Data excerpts
....

  Function: Ketoreductase; part of the gene cluster that mediates the biosynthesis of andrastins, meroterpenoid compounds that exhibit inhibitory activity against ras farnesyltransferase, suggesting that they could be promising leads for antitumor agents (Ref.2). The first step of the pathway is the synthesis of 3,5-dimethylorsellinic acid (DMOA) by the polyketide synthase adrD via condensation of one acetyl-CoA starter unit with 3 malonyl-CoA units and 2 methylations (Ref.2). DMAO is then converted to farnesyl-DMAO by the prenyltransferase adrG (Ref.2). The methyltransferase adrK catalyzes the methylation of the carboxyl group of farnesyl-DMAO to farnesyl-DMAO methyl ester which is further converted to epoxyfarnesyl-DMAO methyl ester by the FAD-dependent monooxygenase adrH (Ref.2). The terpene cyclase adrI then catalyzes the carbon skeletal rearrangement to generate the andrastin E, the first compound in the pathway having the andrastin scaffold, with the tetracyclic ring system (Ref.2). The post-cyclization tailoring enzymes adrF, adrE, adrJ, and adrA, are involved in the conversion of andrastin E into andrastin A. The short chain dehydrogenase adrF is responsible for the oxidation of the C-3 a hydroxyl group of andrastin E to yield the corresponding ketone, andrastin D. The ketoreductase adrE stereoselectively reduces the carbonyl moiety to reverse the stereochemistry of the C-3 position to yield andrastin F. The acetyltransferase adrJ is the acetyltransferase that attaches the acetyl group to the C-3 hydroxyl group of andrastin F to yield andrastin C. Finally, the cytochrome P450 monooxygenase adrA catalyzes two sequential oxidation reactions of the C-23 methyl group, to generate the corresponding alcohol andrastin B, and aldehyde andrastin A (Ref.2).
  Evidence for the pathway: experimental
Member: Short chain dehydrogenase adrF, gene adrF, UniProt B6HV34, EC 1.1.1.-
  Function: Short chain dehydrogenase; part of the gene cluster that mediates the biosynthesis of andrastins, meroterpenoid compounds that exhibit inhibitory activity against ras farnesyltransferase, suggesting that they could be promising leads for antitumor agents (Ref.2). The first step of the pathway is the synthesis of 3,5-dimethylorsellinic acid (DMOA) by the polyketide synthase adrD via condensation of one acetyl-CoA starter unit with 3 malonyl-CoA units and 2 methylations (Ref.2). DMAO is then converted to farnesyl-DMAO by the prenyltransferase adrG (Ref.2). The methyltransferase adrK catalyzes the methylation of the carboxyl group of farnesyl-DMAO to farnesyl-DMAO methyl ester which is further converted to epoxyfarnesyl-DMAO methyl ester by the FAD-dependent monooxygenase adrH (Ref.2). The terpene cyclase adrI then catalyzes the carbon skeletal rearrangement to generate the andrastin E, the first compound in the pathway having the andrastin scaffold, with the tetracyclic ring system (Ref.2). The post-cyclization tailoring enzymes adrF, adrE, adrJ, and adrA, are involved in the conversion of andrastin E into andrastin A. The short chain dehydrogenase adrF is responsible for the oxidation of the C-3 a hydroxyl group of andrastin E to yield the corresponding ketone, andrastin D. The ketoreductase adrE stereoselectively reduces the carbonyl moiety to reverse the stereochemistry of the C-3 position to yield andrastin F. The acetyltransferase adrJ is the acetyltransferase that attaches the acetyl group to the C-3 hydroxyl group of andrastin F to yield andrastin C. Finally, the cytochrome P450 monooxygenase adrA catalyzes two sequential oxidation reactions of the C-23 methyl group, to generate the corresponding alcohol andrastin B, and aldehyde andrastin A (Ref.2).
  Evidence for the pathway: experimental
Member: Prenyltransferase adrG, gene adrG, UniProt B6HV35, EC 2.5.1.-
  3,5-dimethylorsellinate + (2E,6E)-farnesyl diphosphate => (3R)-3-farnesyl-6-hydroxy-2,3,5-trimethyl-4-oxocyclohexa-1,5-diene-1-carboxylate + diphosphate + H(+) [RHEA:49632]
  Cofactors: Mg(2+)
  Location: Membrane; Multi-pass membrane protein
  Evidence for the pathway: curator inference
Member: FAD-dependent monooxygenase adrH, gene adrH, UniProt B6HV36, EC 1.-.-.-
  Cofactors: FAD
  Location: Membrane; Single-pass membrane protein
  Function: FAD-dependent monooxygenase; part of the gene cluster that mediates the biosynthesis of andrastins, meroterpenoid compounds that exhibit inhibitory activity against ras farnesyltransferase, suggesting that they could be promising leads for antitumor agents (Ref.2). The first step of the pathway is the synthesis of 3,5-dimethylorsellinic acid (DMOA) by the polyketide synthase adrD via condensation of one acetyl-CoA starter unit with 3 malonyl-CoA units and 2 methylations (Ref.2). DMAO is then converted to farnesyl-DMAO by the prenyltransferase adrG (Ref.2). The methyltransferase adrK catalyzes the methylation of the carboxyl group of farnesyl-DMAO to farnesyl-DMAO methyl ester which is further converted to epoxyfarnesyl-DMAO methyl ester by the FAD-dependent monooxygenase adrH (Ref.2). The terpene cyclase adrI then catalyzes the carbon skeletal rearrangement to generate the andrastin E, the first compound in the pathway having the andrastin scaffold, with the tetracyclic ring system (Ref.2). The post-cyclization tailoring enzymes adrF, adrE, adrJ, and adrA, are involved in the conversion of andrastin E into andrastin A. The short chain dehydrogenase adrF is responsible for the oxidation of the C-3 a hydroxyl group of andrastin E to yield the corresponding ketone, andrastin D. The ketoreductase adrE stereoselectively reduces the carbonyl moiety to reverse the stereochemistry of the C-3 position to yield andrastin F. The acetyltransferase adrJ is the acetyltransferase that attaches the acetyl group to the C-3 hydroxyl group of andrastin F to yield andrastin C. Finally, the cytochrome P450 monooxygenase adrA catalyzes two sequential oxidation reactions of the C-23 methyl group, to generate the corresponding alcohol andrastin B, and aldehyde andrastin A (Ref.2).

....

## What to do
An exact copy of every entry above is required.

## Finished exercise
  Function: Ketoreductase; part of the gene cluster that mediates the biosynthesis of andrastins, meroterpenoid compounds that exhibit inhibitory activity against ras farnesyltransferase, suggesting that they could be promising leads for antitumor agents (Ref.2). The first step of the pathway is the synthesis of 3,5-dimethylorsellinic acid (DMOA) by the polyketide synthase adrD via condensation of one acetyl-CoA starter unit with 3 malonyl-CoA units and 2 methylations (Ref.2). DMAO is then converted to farnesyl-DMAO by the prenyltransferase adrG (Ref.2). The methyltransferase adrK catalyzes the methylation of the carboxyl group of farnesyl-DMAO to farnesyl-DMAO methyl ester which is further converted to epoxyfarnesyl-DMAO methyl ester by the FAD-dependent monooxygenase adrH (Ref.2). The terpene cyclase adrI then catalyzes the carbon skeletal rearrangement to generate the andrastin E, the first compound in the pathway having the andrastin scaffold, with the tetracyclic ring system (Ref.2). The post-cyclization tailoring enzymes adrF, adrE, adrJ, and adrA, are involved in the conversion of andrastin E into andrastin A. The short chain dehydrogenase adrF is responsible for the oxidation of the C-3 a hydroxyl group of andrastin E to yield the corresponding ketone, andrastin D. The ketoreductase adrE stereoselectively reduces the carbonyl moiety to reverse the stereochemistry of the C-3 position to yield andrastin F. The acetyltransferase adrJ is the acetyltransferase that attaches the acetyl group to the C-3 hydroxyl group of andrastin F to yield andrastin C. Finally, the cytochrome P450 monooxygenase adrA catalyzes two sequential oxidation reactions of the C-23 methyl group, to generate the corresponding alcohol andrastin B, and aldehyde andrastin A (Ref.2).
  Evidence for the pathway: experimental
Member: Short chain dehydrogenase adrF, gene adrF, UniProt B6HV34, EC 1.1.1.-
  Function: Short chain dehydrogenase; part of the gene cluster that mediates the biosynthesis of andrastins, meroterpenoid compounds that exhibit inhibitory activity against ras farnesyltransferase, suggesting that they could be promising leads for antitumor agents (Ref.2). The first step of the pathway is the synthesis of 3,5-dimethylorsellinic acid (DMOA) by the polyketide synthase adrD via condensation of one acetyl-CoA starter unit with 3 malonyl-CoA units and 2 methylations (Ref.2). DMAO is then converted to farnesyl-DMAO by the prenyltransferase adrG (Ref.2). The methyltransferase adrK catalyzes the methylation of the carboxyl group of farnesyl-DMAO to farnesyl-DMAO methyl ester which is further converted to epoxyfarnesyl-DMAO methyl ester by the FAD-dependent monooxygenase adrH (Ref.2). The terpene cyclase adrI then catalyzes the carbon skeletal rearrangement to generate the andrastin E, the first compound in the pathway having the andrastin scaffold, with the tetracyclic ring system (Ref.2). The post-cyclization tailoring enzymes adrF, adrE, adrJ, and adrA, are involved in the conversion of andrastin E into andrastin A. The short chain dehydrogenase adrF is responsible for the oxidation of the C-3 a hydroxyl group of andrastin E to yield the corresponding ketone, andrastin D. The ketoreductase adrE stereoselectively reduces the carbonyl moiety to reverse the stereochemistry of the C-3 position to yield andrastin F. The acetyltransferase adrJ is the acetyltransferase that attaches the acetyl group to the C-3 hydroxyl group of andrastin F to yield andrastin C. Finally, the cytochrome P450 monooxygenase adrA catalyzes two sequential oxidation reactions of the C-23 methyl group, to generate the corresponding alcohol andrastin B, and aldehyde andrastin A (Ref.2).
  Evidence for the pathway: experimental
Member: Prenyltransferase adrG, gene adrG, UniProt B6HV35, EC 2.5.1.-
  3,5-dimethylorsellinate + (2E,6E)-farnesyl diphosphate => (3R)-3-farnesyl-6-hydroxy-2,3,5-trimethyl-4-oxocyclohexa-1,5-diene-1-carboxylate + diphosphate + H(+) [RHEA:49632]
  Cofactors: Mg(2+)
  Location: Membrane; Multi-pass membrane protein
  Evidence for the pathway: curator inference
Member: FAD-dependent monooxygenase adrH, gene adrH, UniProt B6HV36, EC 1.-.-.-
  Cofactors: FAD
  Location: Membrane; Single-pass membrane protein
  Function: FAD-dependent monooxygenase; part of the gene cluster that mediates the biosynthesis of andrastins, meroterpenoid compounds that exhibit inhibitory activity against ras farnesyltransferase, suggesting that they could be promising leads for antitumor agents (Ref.2). The first step of the pathway is the synthesis of 3,5-dimethylorsellinic acid (DMOA) by the polyketide synthase adrD via condensation of one acetyl-CoA starter unit with 3 malonyl-CoA units and 2 methylations (Ref.2). DMAO is then converted to farnesyl-DMAO by the prenyltransferase adrG (Ref.2). The methyltransferase adrK catalyzes the methylation of the carboxyl group of farnesyl-DMAO to farnesyl-DMAO methyl ester which is further converted to epoxyfarnesyl-DMAO methyl ester by the FAD-dependent monooxygenase adrH (Ref.2). The terpene cyclase adrI then catalyzes the carbon skeletal rearrangement to generate the andrastin E, the first compound in the pathway having the andrastin scaffold, with the tetracyclic ring system (Ref.2). The post-cyclization tailoring enzymes adrF, adrE, adrJ, and adrA, are involved in the conversion of andrastin E into andrastin A. The short chain dehydrogenase adrF is responsible for the oxidation of the C-3 a hydroxyl group of andrastin E to yield the corresponding ketone, andrastin D. The ketoreductase adrE stereoselectively reduces the carbonyl moiety to reverse the stereochemistry of the C-3 position to yield andrastin F. The acetyltransferase adrJ is the acetyltransferase that attaches the acetyl group to the C-3 hydroxyl group of andrastin F to yield andrastin C. Finally, the cytochrome P450 monooxygenase adrA catalyzes two sequential oxidation reactions of the C-23 methyl group, to generate the corresponding alcohol andrastin B, and aldehyde andrastin A (Ref.2).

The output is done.